Alfonso Unda
- Country (sports): Mexico

Singles

Grand Slam singles results
- US Open: 1R (1928)

Medal record
Central American and Caribbean Games
| Gold medal – first place | 1926 Mexico City | Men's singles |
| Gold medal – first place | 1926 Mexico City | Men's doubles |
| Gold medal – first place | 1930 Havana | Men's doubles |
| Gold medal – first place | 1935 San Salvador | Men's doubles |
| Gold medal – first place | 1935 San Salvador | Mixed doubles |

= Alfonso Unda =

Mexican tennis player

Alfonso Unda was a Mexican tennis player.
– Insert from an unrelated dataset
Column: Table2.XLSX-C_Lit-SI_nonPathMt_edgotype-gene
Caption: Click here for additional data file
Genes (1192): CAPN1, ATP8B4, SH2B1, MST1R, RNMT, MYBPC1, ZBTB4, PFKM, SLC15A3, KRT28, HLA-DMA, DCP1B, NES, ZNF329, H2BC13, DRD4, PSMB10, DROSHA, CHML, ABCG5, DSG1, PACSIN2, CRADD, ACKR3, HTR3C, TAX1BP1, SHC2, CHRFAM7A, LILRB2, PRKAA2, NME7, HBQ1, FKBP8, ATL2, SRSF4, PES1, ARHGAP15, UHRF1, MAPK11, PRDM14, KIR2DS4, ZKSCAN4, NEUROG3, C1QTNF8, HBEGF, RNF26, MLPH, H3C1, ATG12, CANX, GEMIN6, DPYSL5, BCORL1, DRD2, ATF4, MAP3K1, KLC4, EXOSC7, INSC, SEC23A, MEOX2, KRT6C, LILRB1, RPGRIP1, FLNA, MOS, SMARCAL1, SULT1C3, H3-5, RAI14, EME2, ECH1, KRT31, LRRC8E, ERI1, STRN, EPAS1, STK4, PPP2R3A, ANKS6, NEDD9, RANGAP1, CCL16, IL4R, MYOM2, MLLT6, ZNF319, DNAAF11, CATSPER2, ZNF264, USP18, EYA1, TNFRSF11A, KRT2, PDCD1, CCL17, PIK3CB, MYO5C, CRNKL1, MSH4, BID, IL7, RNF25, E2F5, MSH3, NUFIP1, PPP1R15B, IL20RA, C3, ACTL6A, FOXH1, MRPL44, POLR1A, ZBTB49, ZNF260, GRB14, NDUFS2, GSC2, GTF2E1, NAP1L1, HNRNPCL1, BARD1, PACSIN1, ZNF446, FGG, PSMB8, TRIB3, POLE4, IFNA21, DNMBP, RNF125, HTR4, GMNN, ULBP1, SLU7, AQP1, COPG1, RNF43, HTR2B, HEXA, TPCN2, FCGR1A, PPP2R5E, ZKSCAN3, TNFRSF10A, PCOLCE, CHRM5, TGFB1, DIS3L, TRIP13, OSGEP, FOXK2, NIPSNAP2, PLCG2, ADRA2B, MAVS, NKX3-1, CD48, MTMR7, TRPC1, ZNF445, CFH, REN, TNKS, GATAD2A, UBA7, ESR1, TECPR1, RPH3AL, ITGB5, KCNJ16, BIRC7, ORC5, SUPT16H, ZNF473, TIMM10B, FBLIM1, PRKCE, ERBB3, TUBGCP5, EIF4E1B, USP17L29, ADRA2A, C1QTNF9, RRP1, RNF138, BMP2, PLXNB1, ESYT3, ZNF286A, ASPSCR1, FBXO6, MSH6, ATP5F1B, STX16, SHARPIN, WNK1, CFI, PIDD1, IL6, AFF4, TNFSF11, TNFRSF10B, ZFYVE9, NCOA3, SNRPA, NUP133, S100A7A, INPP5B, CD80, TRIL, BMP1, TUBGCP2, FOXD4, ZNF648, GFI1, SPEN, ZNF835, BCL2L10, EXOSC5, LAGE3, CEBPD, KATNBL1, NLRP2, GTF2B, GIMAP2, AXIN1, LPAR3, ZNF276, IFIT1B, GSTM5, KRT72, AMOT, XRCC2, ETFA, HLA-G, SNUPN, TLR1, SYTL5, DHX16, PLAUR, NSMCE3, HSPA6, CFLAR, SOCS2, BFSP2, CNR2, CLNK, DNAL4, MALT1, DCC, DOT1L, EZH2, ZBTB9, P4HB, AKR7A3, ORC3, ATP5PO, RABEP1, ZNF580, NUP153, ZNF394, CYFIP1, MICAL1, DDX1, ZNF497, PNO1, MTNR1A, PSMB7, HLA-DOA, BNIP3, SH2D1B, RNF181, CEACAM1, ID1, UBE2J2, ZBTB47, KRT77, FBXO2, FBXW8, PCCA, IL2RA, ZNF175, PYGB, HLA-DRA, ILF3, ZNF48, ASB15, RNF19B, UBXN6, RMI1, MAP4K1, EGF, GABBR1, ZSCAN12, LMNB2, PARD6B, IPO13, PRIMPOL, SH2D3C, TRIM38, ZNF19, YBX3, SNX5, PTK2B, CBX8, SNAI1, ZNF343, NECTIN4, GIP, KIT, CDH5, WDR24, NTN3, TAF11, FGFR2, CRYGC, PDHX, GUCY1A1, RRP1B, RXRB, ABCD1, SIRPG, FZD6, FBXL6, MAST4, DDX39A, GSTM3, SCNN1A, NCR3LG1, PSMB4, GIPR, RICTOR, GPN2, NR5A1, FLRT3, CHRAC1, MRPL38, RASSF5, STK38, GPSM2, KCNA10, PSMD3, SAP30, BBS9, UPF2, MYO10, TAB1, UPF3A, PSMB3, HTR3D, KRT80, HTR2A, KIR2DL1, CTNNA3, ANAPC7, NFATC1, GP5, TAF5, POLE2, NHERF2, ZNF629, GDF5, IRAK4, MYLK, KRT4, DNMT1, EFS, XRCC4, KAT2B, HTR2C, HLA-F, FN1, RAB35, IRX6, TBX6, FRK, POU6F2, ALOX12B, ERCC2, POLR1C, LIG4, ZBTB24, IFIT2, PSMB1, KIR2DL3, HOMER3, STXBP5L, JAM2, TRAF3IP3, PSD, LRSAM1, CBX4, CHUK, NOB1, SHMT2, UQCRC2, CASP9, VPS33A, COL4A2, MMP9, NR1I2, OTUB1, PPP4R1, CHAF1B, KATNB1, RARG, USP17L2, IFT46, SPTLC1, UIMC1, BCL9, LRP6, CRX, TNFRSF1B, ATP6V1G1, MPHOSPH8, TRAF1, ACTR5, MKKS, IL6ST, FZD4, RGL3, HIF1AN, MRPL50, TNFRSF1A, CTDP1, SHC1, SH2B3, AQR, SCNN1G, BFAR, EXOSC9, ZHX2, EXOSC10, CDC37, RBSN, KIR2DL2, ZNF202, RHOXF2, RNF126, ARL16, DZIP3, IFT81, DLST, ZKSCAN7, SETD1A, KISS1R, OSMR, RSPO1, PHLPP1, FGA, SYTL4, SH2D4A, TNRC6A, PDCD1LG2, MSH5, STAT2, HLA-C, CLK3, SPRY2, AZIN2, CENPC, KRT86, RNF13, PPP1R15A, SKA1, MAP3K4, TRIP6, FBXW9, MLH1, PIK3R4, STING1, FHL3, CWC22, KRT27, ZBTB10, AGT, SLC7A5, TAF4, IFNGR1, NUP98, MLLT1, AP4M1, DRAXIN, RPP30, CRYBB2, PNRC1, ZXDA, PIK3R3, ZNF317, IDH3G, RPP38, ZNF655, KRT83, KBTBD8, MICA, ZNF526, MAP4K2, IFIT3, PDLIM7, SLC15A4, ZNF639, PRKDC, RAET1E, CRYBB3, RPA1, DYNC2I1, APOH, KRT26, IHH, KRT16, IFT74, EPRS1, EED, PRIM1, ZYX, PSMD9, BTBD2, MUS81, INPPL1, ITGB3, IL5RA, KRT33B, MPP7, DCUN1D3, BOLA1, RING1, ABI3, IL10RA, ACY3, NRBP1, TSG101, KIR3DL2, STX8, JDP2, GFAP, HLA-B, CFB, FIGLA, RILPL1, PLXNC1, ERBIN, ZBTB1, CDC23, FGF23, PKD2, FOXO1, POLD1, GPR39, KRT76, HSPA4, BMP4, TARS3, PSMB6, HLA-E, NCAPG, SPTLC3, CCNB2, PGAM2, TEAD4, HDAC3, EIF2S3, KRT35, XPC, TES, RAMAC, HLA-DRB1, XIAP, TEAD3, AMFR, EPHA4, DUSP16, FBXO4, FAAP24, PVR, FAM20A, S100A7, ZNF426, PIK3CD, UVRAG, GABPB2, NEK9, ARHGEF11, PACSIN3, ZNF71, TNFRSF6B, HSPA2, CKMT1B, NTSR1, MYBPC2, CCL24, ADRA2C, ERRFI1, STX11, MCM4, KRT37, FOXD4L1, ATP7B, AHSP, MRPL9, LY86, ITGA5, CDKN1A, BCL6, RPGR, RAD51B, DEPDC5, GSTM4, PRKRA, AHR, EIF3F, HSPA1A, HOXD4, UBA2, HLA-DQB1, DR1, OPRK1, NOTCH1, ATP5PF, PSMB5, CLEC1A, PRKAR1B, EIF3B, EFNA1, BYSL, TERF2IP, IL1R1, MICALL2, RNF111, ZNF263, ISG15, ZBTB42, NUP58, UQCRC1, MNT, PITX1, RASAL3, NPM2, SULT2A1, ARID1A, SMG9, IMPA2, FOXO3, ITGA2, GPANK1, SH3D19, TRPV5, AKR7A2, CDKN1B, RCOR2, STON2, RAD23A, CDK18, TNFRSF13B, ICAM1, AQP6, ORAI1, TLR3, SSTR3, POLG, SNAP29, ZNF774, CUL4A, SEC24D, EPC1, CCL11, SEPTIN9, HGF, CD2AP, PXN, KCNJ15, APPL1, FYCO1, ARRB1, TNIP1, CDK13, TAP2, COL4A1, DAPK1, TRIM31, ARHGEF19, PROP1, KBTBD7, SEC23B, HSF1, KRT3, KRT79, LRCH3, ZNF572, HSPA1L, ATF3, PPP1R13B, EP300, KLHL21, RNF144A, POU5F1, ZNF485, POLR1B, PSMC3, ACBD3, RABGGTA, TP53RK, TCF3, ARHGAP1, IRAK1, VGLL1, S100A3, EZR, ZNRF2, HNRNPCL2, SEMA4A, PCSK9, GLMN, NBR1, POLG2, DES, BBS1, PBK, HGS, HHIP, KRT39, RWDD3, CD226, CACNA1I, SFMBT2, LATS2, SDHA, NGFR, GRAP2, WNK4, ATG7, GSTA5, TTR, TNKS2, IGFBP1, NECTIN2, OXSR1, PPP1CB, NEO1, ZBTB5, KRT6B, TNRC6C, PHC2, BCL2, ADRA1D, ZSCAN30, EME1, MYO5B, EEF1B2, KRT34, NDC80, NHEJ1, CD244, PYDC2, PTPRT, PRKN, SEMA7A, PTPRN, RBM47, SENP2, ZNF24, HLA-DOB, MMP14, ZNF76, PPIL1, RASSF3, ELL2, IL22RA1, FCGR2C, CHMP6, ABL1, ZNF165, NEGR1, SMG8, KRT32, RBAK, CCL8, EPHA7, FAM20C, SMC2, GRPEL1, NEK5, TLR6, TAP1, CDC16, KRR1, PBX1, S100Z, NIFK, DDX5, TJP3, SYTL1, BCAS2, NDUFA7, SRGAP1, NCOA2, UBD, EXOSC6, FANCI, PSMD13, VDR, TNFRSF14, NOP56, STRN3, CYSLTR1, GP9, CCR5, FHL2, TBX15, MRPS18B, VENTX, MTDH, VAV3, CAVIN3, ZNF3, PDGFRB, LNX2, ABCG8, APLNR, DNAJB11, VPS16, TXK, TNFRSF11B, PIH1D1, DNAJC11, TBKBP1, SERGEF, KRT20, GLRX3, TUBB1, UBE2U, MCM5, PEX3, EHMT1, FBXL5, CCNT1, HOXB9, MSTN, TARS1, SMURF2, MTA1, MAD1L1, SFPQ, TFRC, OAZ1, PARD3, ACTN3, GIMAP7, NSL1, KIF23, DVL2, CATSPER1, HUS1, NDUFS7, UBA1, PSIP1, ZNF552, DFFA, MAP3K5, FEN1, RGS14, CAMK2B, PIAS4, KRT5, NGF, GRB10, SEH1L, LRRC32, ID3, CLOCK, HOXC9, E2F2, CRK, WDR59, PSMB9, XRCC1, LYRM4, KIR3DL1, ZNF212, PMS1, RUSC2, MCM7, AANAT, RRS1, ORC4, FAS, RALBP1, HOXC5, NEK11, BMPR1A, RPF2, KRT40, MTNR1B, GJB2, TRIM41, RERE, CDC25C, FCGRT, UBQLN4, ULK2, KRT6A, KRT71, ACTR1B, TXNDC5, TNNT1, CALML3, IL33R, EIF3CL, KRT24, ATF5, PPARA, ATXN1, MEOX1, RILP, CDT1, E2F1, UBXN8, NOVA1, GHR, BIRC2, ASAP2, IRF8, APH1A, CCNE2, KRT1, MAPKAPK2, MAPK6, CNKSR1, KCNA3, HDAC4, CYSLTR2, XCL2, ZBTB12, VPS25, MID2, SF3A2, NOM1, CCL13, CAMK2D, PGBD1, NEK1, ANXA2, ATP6V1C2, HLA-DMB, COL5A1, RAET1G, SORCS3, FANCD2, CDC50B, EXOC8, EPOR, CSF2RB, PPP1R3B, H3-4, KANK2, PMF1, FARSB, SMC4, HLA-A, MRPL18, DNAJC15, IFNA1, REV1, ATG4B, BUD13, KRT78, NUP62, WDR12, ZBTB25, PGGT1B, PIK3CA, SRSF9, VRK2, RET, ITGAX, CHFR, ZMYND8, HLA-DRB3, CDON, PRKX, CEACAM6, BCAR3, ZNF792, CDC20B, ULBP3, STX17, CAVIN2, PRKAG3, PPARG, DNAJA4, CD180, RAD1, MIP, ARFGEF1, SHC4, CD2BP2, RFX5, GLRX5, NCF2, TRIM17, TLR10, MYLK2, MAML1, TRAF3, ZKSCAN8, RPS14, KRT38, BCL2A1, HJURP, AGER, KRT19, ZNRF1, ZNF578, MPHOSPH6, LRPAP1, DDX56, SKI, MICAL3, ARIH2, RAP1GAP, SULT1B1, RAD18, RHOU, NEK2, KRT25, RIGI, MTMR12, PPP1R9A, GATB, ITGAL, CHD3, LCK, FOXD2, BTG1, KRT74, JAK2, HTR3B, TBX22, LRRC4, COX4I1, GALR1, OVOL2, KLHL25, LTBP2, ACTN2, ERCC4, KRT17, CHRM3, SCRIB, MYO19, WDR4, CNNM3, FANCM, C1QTNF9B, NAP1L3, FERD3L, EFNB3, CSF2, DYRK4, TINF2, CHM, NOTO, POLR2A, HDAC1, MICALL1, MSX2, UBE2E1, ARPC1B, KRT82, GGA2, BIRC3, FLT4, ELF2, PARVG, IL6R, NLRP1, DGCR8, ZIM2, SKA3, PEX6, GABBR2, PMS2, QRSL1, ZNF710, NME3, TNFSF14, NSMCE1, IRAK2, PTPRS, ZNF768, KRT75, F2, FOXK1, PDCD6, LHX4, CSF1R, OXTR, H2AC15, ZSCAN22, ZNF837, DLAT, STAG1, RASA1, DBN1, TNFSF10, MAP1LC3B2, CNNM2, GINS1, IFIT1, PYGO1, PABPC1, TCF7L2, STOM, RBL2, WWTR1, FFAR2, POLE, RAET1L, HIC2, CRTC2, GSPT2, BAG3, ZNF35, IL7R, PRKCQ, RAB11FIP1, HESX1, EFEMP2, NUF2, LMAN1, CHD4, SKIL, ITGB4, SRPRB, NCR3, NUCLEOLIN, CHRNA5, ULBP2, CASP7, RARS1, UQCRFS1, VAV2, MDM4, PLCG1, AIMP1, SHD, ATP5F1A, LRRC8B, TIRAP, ISX, MYRIP, XCL1, KRT81, CLIP1, RIPK3, ITGA4, IFT27, CAP2, VGLL2, CEP192, FBP1, MTMR6, RASSF1, CLGN, CBR3, KRT73, ZCCHC8, ZXDC, SHQ1, RPS6KA4, ITGB7, IL12B, TRIM33, MLKL, RAB3D, STX1A, GH1, IFT70A, ZBTB48, KLHL5, BTBD1, GSTA2, SCNN1B, PELO, ADORA2A, RAB19, IL2RB, TRAPPC5, ZNF547, VPS26B, ISL1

A five-time gold medalist for Mexico at the Central American and Caribbean Games, Unda's tally includes a singles gold at the 1926 Mexico City games, beating Mariano Lozano in the final.

Unda competed for the Mexico Davis Cup team from 1926 to 1937, for a total of 11 ties. He won two rubbers during his career, both in doubles against Cuba. Many of his ties were against the United States and it was rare in this era for Mexico to even win a set against the Americans, which Unda managed to do in two 1928 rubbers, against Bill Tilden/Arthur Jones in doubles and Wilmer Allison in singles.